Crane continues, "But, we've seen rounds of regulatory reforms, and the 2014 reforms that went into effect in 2016 allowed some money funds' NAVs to float.... So, the dollar feature of money funds is shifting somewhat from what it was historically.... Money funds were having a nice recovery, rates had been up over 2% again.... In 2019 and 2020, money fund assets grew by just under 20% each year.... You can see that super spike up from dash to cash coronavirus growth."
The "Fee Waivers" article tells readers, "Mutual fund news source ignites published the article, 'Sponsors Waived $3.1B in Money Fund Fees in 2020.' They write, 'Money market fund sponsors waived $3.1 billion in fees last year, according to Investment Company Institute data. An economic slowdown spurred by the coronavirus pandemic led the Federal Reserve to cut short-term interest rates twice last March, to zero, after about two years of keeping the benchmark rate above 1.5%. With those cuts, yields tumbled, and a growing number of money funds began waiving fees to avoid zero or negative yields.'"
Ignites explains, "As of December, 94% of all money fund share classes waived a portion of expenses, ICI data shows.
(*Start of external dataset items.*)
GCA_013393365.1 (dienerlab/2026_strain_course): 1,2-dichloroethane degradation
Organism: an organism or community that the file does not name
3 reactions and 1 gene.

1. Acetaldehyde:NADP+ oxidoreductase (rxn00507_c0), EC 1.2.1.4
   H2O + NADP + Acetaldehyde -> 2 H+ + NADPH + Acetate  (cytosol)
   Genes: AP022321_1_1345
   KEGG R00711; MetaNetX MNXR95750

2. 6-Oxohexanoate:NADP oxidoreductase (rxn03455_c0), EC 1.2.1.4
   H2O + NADP + 6-Oxohexanoate <-> 2 H+ + NADPH + Adipate  (cytosol)
   Genes: AP022321_1_1345
   KEGG R05099; MetaNetX MNXR109317

3. Chloroacetaldehyde:NAD+ oxidoreductase (rxn03598_c0), EC 1.2.1.3
   H2O + NAD + 2-Chloroethanal <-> 2 H+ + NADH + Chloroacetic acid  (cytosol)
   Genes: AP022321_1_1345
   KEGG R05286; MetaNetX MNXR109457
One subsystem of AGORA2 Salmonella enterica subsp enterica serovar Heidelberg str 41573, a genome-scale metabolic model of Salmonella enterica subsp enterica serovar Heidelberg str 41573, version 2.01: 46 reactions and 71 genes.

1. 1-Pyrroline-4-hydroxy-2-carboxylate aminohydrolase (decyclizing), EC 3.5.4.22
   1-Pyrroline-4-hydroxy-2-carboxylate + H2O + H+ <-> 2,5-Dioxopentanoate + Ammonium  (cytosol)
   Genes: SEEH1573_RS35645

2. 5-deoxyadenosine nuclosidase
   5-Deoxyadenosine + H2O -> 5-deoxyribose + Adenine  (cytosol)

3. acetylornithine transaminase, EC 2.6.1.11
   N(2)-acetyl-L-ornithine + 2-Oxoglutarate <-> 2-acetamido-5-oxopentanoate + L-glutamate  (cytosol)
   Genes: 1128959.3.2296_7.peg

4. glutamate 5-kinase, EC 2.7.2.11
   ATP + L-glutamate -> ADP + L-Glutamate 5-phosphate  (cytosol)
   Genes: 1128959.3.2645.peg

5. Glutamate-5-semialdehyde dehydrogenase, reversible, EC 1.2.1.41
   L-Glutamate 5-phosphate + H+ + NADPH <-> L-Glutamate 5-semialdehyde + NADP+ + phosphate  (cytosol)
   Genes: 1128959.3.2646.peg

6. ornithine transacetylase, EC 2.3.1.35
   N(2)-acetyl-L-ornithine + L-glutamate <-> N-acetyl-L-glutamate(2-) + Ornithine  (cytosol)
   Genes: 1128959.3.2295_17.peg

7. acetylglutamate kinase, EC 2.7.2.8
   N-acetyl-L-glutamate(2-) + ATP -> N-acetyl-L-gamma-glutamyl phosphate(3-) + ADP  (cytosol)
   Genes: (SEEH1573_RS36265 or WP_001068659.1) or (WP_001068659.1 or SEEH1573_RS36265)

8. L-Arginine:glycine amidinotransferase
   4-Aminobutanoate + L-arginine <-> 4-Guanidinobutanoate + Ornithine  (cytosol)
   Genes: SEEH1573_RS36235 or SEEH1573_RS27330 or WP_001072435.1 or SEEH1573_RS38165 or WP_000130175.1

9. 4-Guanidinobutanoate amidinohydrolase
   4-Guanidinobutanoate + H2O <-> 4-Aminobutanoate + Urea  (cytosol)
   Genes: WP_001180691.1 or SEEH1573_RS45990

10. Adenosylmethionine Decarboxylase, EC 4.1.1.50
   S-Adenosyl-L-methionine + H+ -> S-Adenosylmethioninamine + CO2  (cytosol)
   Genes: SEEH1573_RS31880

11. allophanate hydrolase, EC 3.5.1.54
   Allophanate + H2O + 3 H+ -> 2 CO2 + 2 Ammonium  (cytosol)
   Genes: SEEH1573_RS35010 and SEEH1573_RS35005

12. amidase, EC 3.5.1.4
   4-Guanidinobutanamide + H2O -> 4-Guanidinobutanoate + Ammonium  (cytosol)
   Genes: SEEH1573_RS31280 or SEEH1573_RS37750

13. amidase, EC 3.5.1.4
   H2O + 2-Phenylacetamide -> Ammonium + phenylacetate  (cytosol)
   Genes: SEEH1573_RS37750 or SEEH1573_RS31280

14. amidase, EC 3.5.1.4
   Acetamide + H2O -> Acetate + Ammonium  (cytosol)
   Genes: SEEH1573_RS31280 or SEEH1573_RS37750

15. amidase, EC 3.5.1.4
   Acrylamide + H2O -> acrylate + Ammonium  (cytosol)
   Genes: SEEH1573_RS37750 or SEEH1573_RS31280

16. Arginine deiminase, EC 3.5.3.6
   L-arginine + H2O -> L-citrulline + Ammonium  (cytosol)
   Genes: (WP_000410844.1 or SEEH1573_RS47960) or (WP_000410844.1 or SEEH1573_RS47960)

17. arginine decarboxylase, EC 4.1.1.19
   L-arginine + H+ -> agmatinium(2+) + CO2  (cytosol)
   Genes: SEEH1573_RS28280 or SEEH1573_RS38770 or (WP_001278580.1 or WP_000978689.1)

18. agmatinase, EC 3.5.3.11
   agmatinium(2+) + H2O -> Putrescine + Urea  (cytosol)
   Genes: WP_000105550.1 or SEEH1573_RS38725

19. Spermidine:putrescine 4-aminobutyltransferase
   Putrescine + Spermidine <-> trimethylenediaminium + Homospermidine  (cytosol)
   Genes: SEEH1573_RS36185 or WP_000197216.1

20. Putrescine:putrescine 4-aminobutyltransferase (ammonia-forming)
   2 Putrescine <-> Homospermidine + Ammonium  (cytosol)
   Genes: SEEH1573_RS36185 or WP_000197216.1

21. Putrescine Transaminase, EC 2.6.1.29
   2-Oxoglutarate + Putrescine -> 4-Aminobutanal + L-glutamate  (cytosol)
   Genes: WP_000581216.1 or SEEH1573_RS39420

22. Arginine racemase
   L-arginine <-> D-arginine  (cytosol)
   Genes: SEEH1573_RS37485 or SEEH1573_RS33080

23. Arginine succinyltransferase, EC 2.3.1.109
   L-arginine + Succinyl-CoA -> CoA + H+ + N2-Succinyl-L-arginine  (cytosol)
   Genes: SEEH1573_RS33765 or WP_001263889.1

24. Succinylarginine dihydrolase, EC 2.6.1.69
   2 H2O + 2 H+ + N2-Succinyl-L-arginine -> CO2 + 2 Ammonium + N2-Succinyl-L-ornithine  (cytosol)
   Genes: (WP_000123951.1 or SEEH1573_RS33775) or (SEEH1573_RS47960 or WP_000410844.1)

25. Succinylornithine transaminase, EC 2.6.1.81
   2-Oxoglutarate + N2-Succinyl-L-ornithine -> L-glutamate + N2-Succinyl-L-glutamate 5-semialdehyde  (cytosol)
   Genes: SEEH1573_RS33760

26. Succinylglutamic semialdehyde dehydrogenase, EC 1.2.1.71
   H2O + NAD+ + N2-Succinyl-L-glutamate 5-semialdehyde -> 2 H+ + NADH + N2-Succinyl-L-glutamate  (cytosol)
   Genes: SEEH1573_RS33770

27. Succinylglutamate desuccinylase, EC 3.5.1.96
   H2O + N2-Succinyl-L-glutamate -> L-glutamate + Succinate  (cytosol)
   Genes: (SEEH1573_RS33780 or WP_000368459.1) or (SEEH1573_RS33780 or WP_000368459.1)

28. Carbamate kinase, EC 2.7.2.2
   ATP + CO2 + Ammonium <-> ADP + Carbamoyl phosphate + 2 H+  (cytosol)
   Genes: WP_000428751.1 or SEEH1573_RS47965 or WP_000855337.1 or SEEH1573_RS39590

29. N-acetylornithine carbamoyltransferase, EC 2.1.3.9
   N(2)-acetyl-L-ornithine + Carbamoyl phosphate -> N-Acetyl-L-citrulline + phosphate  (cytosol)
   Genes: SEEH1573_RS38715 or WP_001103265.1 or WP_000098648.1 or SEEH1573_RS27335 or WP_000087326.1 or WP_000593035.1

30. Creatinine iminohydrolase
   creatinine + H2O + H+ <-> N-Methylhydantoin + Ammonium  (cytosol)
   Genes: WP_001176284.1 or SEEH1573_RS41575

31. Diamine oxidase
   1,5-Diaminopentane + H2O + O2 -> 5-Aminopentanal + Hydrogen peroxide + Ammonium  (cytosol)
   Genes: WP_001094307.1

32. L-Erythro-4-Hydroxyglutamate:2-Oxoglutarate Aminotransferase, EC 2.6.1.1
   2-Oxoglutarate + erythro-4-hydroxy-L-glutamate(1-) -> 4-hydroxy-2-oxoglutarate(2-) + L-glutamate  (cytosol)
   Genes: WP_000462653.1 or SEEH1573_RS37235

33. 2-dehydro-3-deoxy-phosphogluconate aldolase, EC 4.1.2.14
   4-hydroxy-2-oxoglutarate(2-) <-> glyoxylate + Pyruvate  (cytosol)
   Genes: (SEEH1573_RS32710 and (SEEH1573_RS32710 or SEEH1573_RS43965 or SEEH1573_RS48055)) or (SEEH1573_RS48055 or SEEH1573_RS43965 or SEEH1573_RS32710)

34. gamma-glutamyl-gamma aminobutyric acid dehydrogenase, EC 1.2.1.-
   gamma-glutamyl-gamma-butyraldehyde + H2O + NADP+ <-> gamma-glutamyl-gamma aminobutyric acid + 2 H+ + NADPH  (cytosol)
   Genes: WP_000799940.1 or SEEH1573_RS34755 or WP_001289138.1

35. Gamma-glutamyl-gamma aminobutyric acid dehydrogenase, NAD, EC 1.2.1.-
   gamma-glutamyl-gamma-butyraldehyde + H2O + NAD+ <-> gamma-glutamyl-gamma aminobutyric acid + 2 H+ + NADH  (cytosol)
   Genes: SEEH1573_RS34755 or WP_000799940.1 or WP_001289138.1

36. S-Adenosyl-L-methionine:[myelin-basic-protein]-arginine N-omega methyltransferase
   S-Adenosyl-L-methionine + [Myeline basic protein] L-arginine <-> S-Adenosyl-L-homocysteine + H+ + [Myeline basic protein] N(omega)-methyl-L-arginine  (cytosol)
   Genes: WP_000095956.1

37. N-Methylputrescine Hydrolase
   H2O + N-methylputrescinium(2+) + O2 -> 4-Methylaminobutanal + Hydrogen peroxide + Ammonium  (cytosol)
   Genes: WP_001094307.1

38. methylthioadenosine nucleosidase, EC 3.2.2.16
   5-Methylthioadenosine + H2O -> 5-Methylthio-D-ribose + Adenine  (cytosol)
   Genes: SEEH1573_RS32120 and SEEH1573_RS32120

39. L-ProlineNADP+ 5-oxidoreductase, EC 1.5.1.2
   NADP+ + L-proline <-> 1-Pyrroline-5-carboxylate + 2 H+ + NADPH  (cytosol)
   Genes: SEEH1573_RS35800 or WP_000412193.1

40. L-ProlineNAD+ 5-Oxidoreductase, EC 1.5.1.2, 1.5.99.8
   NAD+ + L-proline -> 1-Pyrroline-5-carboxylate + 2 H+ + NADH  (cytosol)
   Genes: SEEH1573_RS35800 or WP_000412193.1

41. Proline Dehydrogenase, EC 1.5.-.-, 1.5.99.8
   FAD + L-proline -> 1-Pyrroline-5-carboxylate + FADH2 + H+  (cytosol)
   Genes: SEEH1573_RS43610

42. Proline dehydrogenase (trans-4-Hydroxy-L-proline), EC 1.5.99.8
   trans-4-hydroxy-L-proline + FAD <-> L-1-Pyrroline-3-hydroxy-5-carboxylate + FADH2 + H+  (cytosol)
   Genes: SEEH1573_RS43610

43. Glutathionylspermidine amidase, EC 3.5.1.78
   Glutathionylspermidine + H2O -> Reduced glutathione + Spermidine  (cytosol)
   Genes: SEEH1573_RS39025

44. Glutathionylspermidine synthetase, EC 6.3.1.8
   ATP + Reduced glutathione + Spermidine -> ADP + Glutathionylspermidine + H+ + phosphate  (cytosol)
   Genes: WP_000442833.1 or SEEH1573_RS39025

45. Spermidine acetyltransferase, EC 2.3.1.57
   Acetyl-CoA + Spermidine -> N(1)-acetylspermidinium(2+) + CoA + H+  (cytosol)
   Genes: SEEH1573_RS47325 or WP_000199997.1

46. Spermidine acetyltransferase (N8), EC 2.3.1.57, 2.6.1.29
   Acetyl-CoA + Spermidine -> CoA + H+ + N(8)-acetylspermidinium(2+)  (cytosol)
   Genes: SEEH1573_RS47325 or WP_000199997.1

Subsystem: Arginine and proline metabolism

That compares to 68% in January 2020.... The overall increase last year in money fund assets also pushed up the total amount of fees waived. Investors piled into money funds in March amid liquidity concerns, adding about $700 billion to the products that month, according to Crane Data."
The latest MFI also includes the News piece, "SEC Seeks Comments on Reforms." It says, "See the release, "SEC Requests Comment on Potential Money Market Fund Reform Options Highlighted in President's Working Group Report," and see our coverage inside on the PWG report." We also include the brief, "Money Fund Assets Flat in January," which explains, "ICI's weekly 'Money Market Fund Assets' report shows assets down in the latest week, after rising 3 out of 4 prior weeks. Crane Data shows assets up $5.6 billion to $4.730 trillion."
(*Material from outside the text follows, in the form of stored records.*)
One subsystem of AGORA 1.03 Citrobacter sp. 30_2, a genome-scale metabolic model of Citrobacter sp. 30_2: 23 reactions and 24 genes.

- inner core oligosaccharide lipid A (E coli) + UDPglucose => glucosyl-inner core oligosaccharide lipid A + H+ + UDP in the cytosol. glucosyltransferase I (LPS core synthesis), encoded by 469595.3.peg.3837.
- D-Arabinose 5-phosphate + H2O + Phosphoenolpyruvate <=> 3-Deoxy-D-manno-octulosonate 8-phosphate + phosphate in the cytosol. 3-deoxy-D-manno-octulosonic-acid 8-phosphate synthease, reversible, encoded by 469595.3.peg.164.
- H2O + 3-Deoxy-D-manno-octulosonate 8-phosphate => 3-Deoxy-D-manno-2-octulosonate + phosphate in the cytosol. 3-deoxy-manno-octulosonate-8-phosphatase (EC 3.1.3.45), encoded by 469595.3.peg.3001.
- CTP + 3-Deoxy-D-manno-2-octulosonate => CMP-3-deoxy-D-manno-octulosonate + Diphosphate in the cytosol. 3-deoxy-manno-octulosonate cytidylyltransferase (EC 2.7.7.38), encoded by 469595.3.peg.1553.
- CMP-3-deoxy-D-manno-octulosonate + KDO-lipid IV(A) <=> CMP + H+ + KDO(2)-lipid IV(A) in the cytosol. 3-deoxy-D-manno-octulosonic acid transferase, encoded by 469595.3.peg.3839.
- Dodecanoyl-ACP (n-C12:0ACP) + KDO(2)-lipid IV(A) => acyl carrier protein + KDO(2)-lipid IV(A) with laurate in the cytosol. Endotoxin Synthesis (lauroyl transferase) (EC 2.3.1.241), encoded by 469595.3.peg.1659 or 469595.3.peg.776.
- KDO(2)-lipid IV(A) with laurate + Myristoyl-ACP (n-C14:0ACP) => acyl carrier protein + KDO(2)-lipid (A) in the cytosol. Endotoxin Synthesis (myristoyl transferase) (EC 2.3.1.243), encoded by 469595.3.peg.283.
- ADP-L-glycero-D-manno-heptose + KDO(2)-lipid (A) => ADP + H+ + heptosyl-kdo2-lipidA in the cytosol. heptosyltransferase I (LPS core synthesis) (EC 2.4), encoded by 469595.3.peg.3832.
- ADP-L-glycero-D-manno-heptose + heptosyl-kdo2-lipidA => ADP + H+ + heptosyl-heptosyl-kdo2-lipidA in the cytosol. heptosyltransferase II (LPS core synthesis) (EC 2), encoded by 469595.3.peg.3831 and 469595.3.peg.3833.
- ATP + heptosyl-heptosyl-kdo2-lipidA => ADP + H+ + phospho-heptosyl-heptosyl-kdo2-lipidA in the cytosol. LPS heptose kinase I (LPS core synthesis), encoded by 469595.3.peg.3836.
- ADP-L-glycero-D-manno-heptose + phospho-heptosyl-heptosyl-kdo2-lipidA => ADP + H+ + heptosyl-phospho-heptosyl-heptosyl-kdo2-lipidA in the cytosol. heptosyltransferase III (LPS core synthesis), encoded by 469595.3.peg.3838.
- ATP + heptosyl-phospho-heptosyl-heptosyl-kdo2-lipidA => ADP + H+ + phospho-heptosyl-phospho-heptosyl-heptosyl-kdo2-lipidA in the cytosol. LPS heptose kinase II (LPS core synthesis), encoded by 469595.3.peg.3827.
- CMP-3-deoxy-D-manno-octulosonate + 2,3,23-Tetrakis(beta-hydroxymyristoyl)-D-glucosaminyl-1,6-beta-D-glucosamine 1,4-bisphosphate => CMP + H+ + KDO-lipid IV(A) in the cytosol. 3-deoxy-D-manno-octulosonic acid transferase (EC 2.4.99.12), encoded by 469595.3.peg.3839.
- Sedoheptulose 7-phosphate <=> D-Glycero-D-manno-heptose 7-phosphate in the cytosol. sedoheptulose 7-phosphate isomerase (reversible), encoded by 469595.3.peg.26 or 469595.3.peg.2954.
- ATP + D-Glycero-D-manno-heptose 7-phosphate => ADP + D-Glycero-D-manno-heptose 1,7-bisphosphate + H+ in the cytosol. D-glycero-D-manno-heptose 7-phosphate kinase, encoded by 469595.3.peg.2855.
- D-Glycero-D-manno-heptose 1,7-bisphosphate + H2O => D-Glycero-D-manno-heptose 1-phosphate + phosphate in the cytosol. D-glycero-D-manno-heptose 1,7-bisphosphate phosphatase, encoded by 469595.3.peg.3517.
- ATP + D-Glycero-D-manno-heptose 1-phosphate + H+ => ADP-D-glycero-D-manno-heptose + Diphosphate in the cytosol. D-glycero-D-manno-hepose 1-phosphate adenyltransferase (EC 2.7.7.70), encoded by 469595.3.peg.2855.
- ADP-D-glycero-D-manno-heptose => ADP-L-glycero-D-manno-heptose in the cytosol. ADP-D-glycero-D-manno-heptose epimerase (EC 5.1.3.20), encoded by 469595.3.peg.3830.
- H2O + UDP-3-O-(3-hydroxytetradecanoyl)-N-acetylglucosamine => acetate + UDP-3-O-(3-hydroxytetradecanoyl)-D-glucosamine in the cytosol. UDP-3-O-acetylglucosamine deacetylase (EC 3.5.1.108), encoded by 469595.3.peg.3407.
- (R)-3-Hydroxytetradecanoyl-[acyl-carrier protein] + UDP-3-O-(3-hydroxytetradecanoyl)-D-glucosamine => acyl carrier protein + H+ + UDP-2,3-bis(3-hydroxytetradecanoyl)glucosamine in the cytosol. UDP-3-O-(3-hydroxymyristoyl)glucosamine acyltransferase (EC 2.3.1.191), encoded by 469595.3.peg.3496.
- 2,3-Bis(3-hydroxytetradecanoyl)-beta-D-glucosaminyl 1-phosphate + UDP-2,3-bis(3-hydroxytetradecanoyl)glucosamine => H+ + Lipid A Disaccharide + UDP in the cytosol. Lipid A disaccaride synthase (EC 2.4.1.182), encoded by 469595.3.peg.3499.
- ATP + Lipid A Disaccharide => ADP + H+ + 2,3,23-Tetrakis(beta-hydroxymyristoyl)-D-glucosaminyl-1,6-beta-D-glucosamine 1,4-bisphosphate in the cytosol. Tetraacyldisaccharide 4kinase (EC 2.7.1.130), encoded by 469595.3.peg.1550.
- H2O + UDP-2,3-bis(3-hydroxytetradecanoyl)glucosamine => 2 H+ + 2,3-Bis(3-hydroxytetradecanoyl)-beta-D-glucosaminyl 1-phosphate + UMP in the cytosol. UDP-sugar hydrolase (EC 3.6.1.54), encoded by 469595.3.peg.1168.

Genes: 469595.3.peg.3830, 469595.3.peg.3839, 469595.3.peg.1659, 469595.3.peg.776, 469595.3.peg.283, 469595.3.peg.3837, 469595.3.peg.2855, 469595.3.peg.3517, 469595.3.peg.3836, 469595.3.peg.3827, 469595.3.peg.3832, 469595.3.peg.3831, 469595.3.peg.3833, 469595.3.peg.3838, 469595.3.peg.1553, 469595.3.peg.3001, 469595.3.peg.164, 469595.3.peg.3499, 469595.3.peg.26, 469595.3.peg.2954, 469595.3.peg.1550, 469595.3.peg.3496, 469595.3.peg.3407, 469595.3.peg.1168

Subsystem: Lipopolysaccharide biosynthesis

A third news brief entitled, "Federated Hermes Launches Conservative 'Microshort'," says, "The release, 'Federated Hermes, Inc. Launches Two New Microshort Funds,' tells us, 'Federated Hermes ... announced the launch of Federated Hermes Conservative Microshort Fund and Federated Hermes Conservative Municipal Microshort Fund. The actively managed funds offer an innovative approach to liquidity management by pursuing higher yields than money market strategies while simultaneously aiming to maintain lower NAV volatility by investing in securities with shorter maturities than traditional ultrashort products.'"
Our February MFI XLS, with January 31 data, shows total assets rose by $5.6 billion in January to $4.730 trillion, after decreasing $6.7 billion in December, $11.7 billion in November, $46.8 billion in October, $121.2 billion in September, $42.3 billion in August, $44.2 billion in July and $113.0 billion in June. Assets increased $31.6 billion in May, $417.9 billion in April and $688.1 billion in March. Our broad Crane Money Fund Average 7-Day Yield was unchanged at 0.02%, our Crane 100 Money Fund Index (the 100 largest taxable funds) also remained flat at 0.02%.
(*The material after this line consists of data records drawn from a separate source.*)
GDP-Man biosynthesis, Fru-6P => GDP-Man (module M01000, complete in this genome)
(1) D-Fructose 6-phosphate <=> D-Mannose 6-phosphate. D-Mannose 6-phosphate <=> D-Fructose 6-phosphate (R00772, EC 5.3.1.8). Catalysed by mannose-6-phosphate isomerase: manA (CP982_17925).
(2) D-Mannose 6-phosphate <=> D-Mannose 1-phosphate (R01818, EC 5.4.2.8). Catalysed by phosphomannomutase: CP982_00305, CP982_17940, CP982_26415; mannose-1-phosphate guanylyltransferase / phosphomannomutase: CP982_00395, CP982_08160.
(3) D-Mannose 1-phosphate <=> GDP-mannose. GTP + D-Mannose 1-phosphate <=> Diphosphate + GDP-mannose (R00885, EC 2.7.7.13). Catalysed by mannose-1-phosphate guanylyltransferase: CP982_18000; mannose-1-phosphate guanylyltransferase / phosphomannomutase: CP982_00395, CP982_08160.

Phosphate acetyltransferase-acetate kinase pathway, acetyl-CoA => acetate (module M00579, complete in this genome)
(1) Acetyl-CoA <=> Acetyl phosphate. Acetyl-CoA + Orthophosphate <=> CoA + Acetyl phosphate (R00230, EC 2.3.1.8). Catalysed by phosphate acetyltransferase: CP982_28805.
(2) Acetyl phosphate <=> Acetate. ATP + Acetate <=> ADP + Acetyl phosphate (R00315, EC 2.7.2.1). Catalysed by acetate kinase: CP982_28800.

Reductive citrate cycle (Arnon-Buchanan cycle) (module M00173, partly present)
(1) Acetyl-CoA <=> Pyruvate. Reaction R01196 (CP982_24940, CP982_24935), as in the alternative to steps 1-3 of module M00307.
(2) Pyruvate <=> Phosphoenolpyruvate. ATP + Pyruvate + Orthophosphate <=> AMP + Phosphoenolpyruvate + Diphosphate (R00206, EC 2.7.9.1). Catalysed by pyruvate, orthophosphate dikinase: CP982_15080, CP982_40195.
(3) Phosphoenolpyruvate <=> Oxaloacetate. Orthophosphate + Oxaloacetate <=> H2O + Phosphoenolpyruvate + CO2 (R00345, EC 4.1.1.31). Catalysed by phosphoenolpyruvate carboxylase: CP982_18460.
(4) Oxaloacetate <=> (S)-Malate. Reaction R00342 (CP982_25800), as in step 10 of module M00009.
(5) (S)-Malate <=> Fumarate. Reaction R01082 (CP982_26955, CP982_26945), as in step 9 of module M00009.
(6) Fumarate <=> Succinate. Reaction R02164 (CP982_26160, CP982_27105, CP982_35710, CP982_26155, CP982_27100, CP982_35715, sdhC, CP982_35705, CP982_26165), as in step 8 of module M00009.
(7) Succinate <=> Succinyl-CoA. Reaction R00405 (sucD, CP982_25715, CP982_33600), as in step 7 of module M00009.
(8) Succinyl-CoA <=> 2-Oxoglutarate. Reaction R01197 (CP982_24940, CP982_24935), as in the alternative to steps 4-5 of module M00009.
(9) 2-Oxoglutarate <=> Isocitrate. Reaction R00267 (CP982_09230), as in step 3 of module M00009.
(10) Isocitrate <=> cis-Aconitate. Reaction R01900 (acnA), as in step 2 of module M00009.
(11) cis-Aconitate <=> Citrate. Reaction R01325 (acnA), as in step 2 of module M00009.
(12) Citrate <=> (3S)-Citryl-CoA. Reaction R01322. No gene of this genome is placed on this step.
(13) (3S)-Citryl-CoA <=> Oxaloacetate + Acetyl-CoA. Reaction R00354. No gene of this genome is placed on this step.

On a Gross Yield Basis (7-Day) (before expenses are taken out), both the Crane MFA and the Crane 100 sat at 0.15%. Charged Expenses averaged 0.13% for both the Crane MFA and Crane 100. (We'll revise expenses on Monday once we upload the SEC's Form N-MFP data for 1/31.) The average WAM (weighted average maturity) for the Crane MFA and Crane 100 was 42 (up a day) and 46 days (unch.) respectively. (See our Crane Index or craneindexes.xlsx history file for more on our averages.)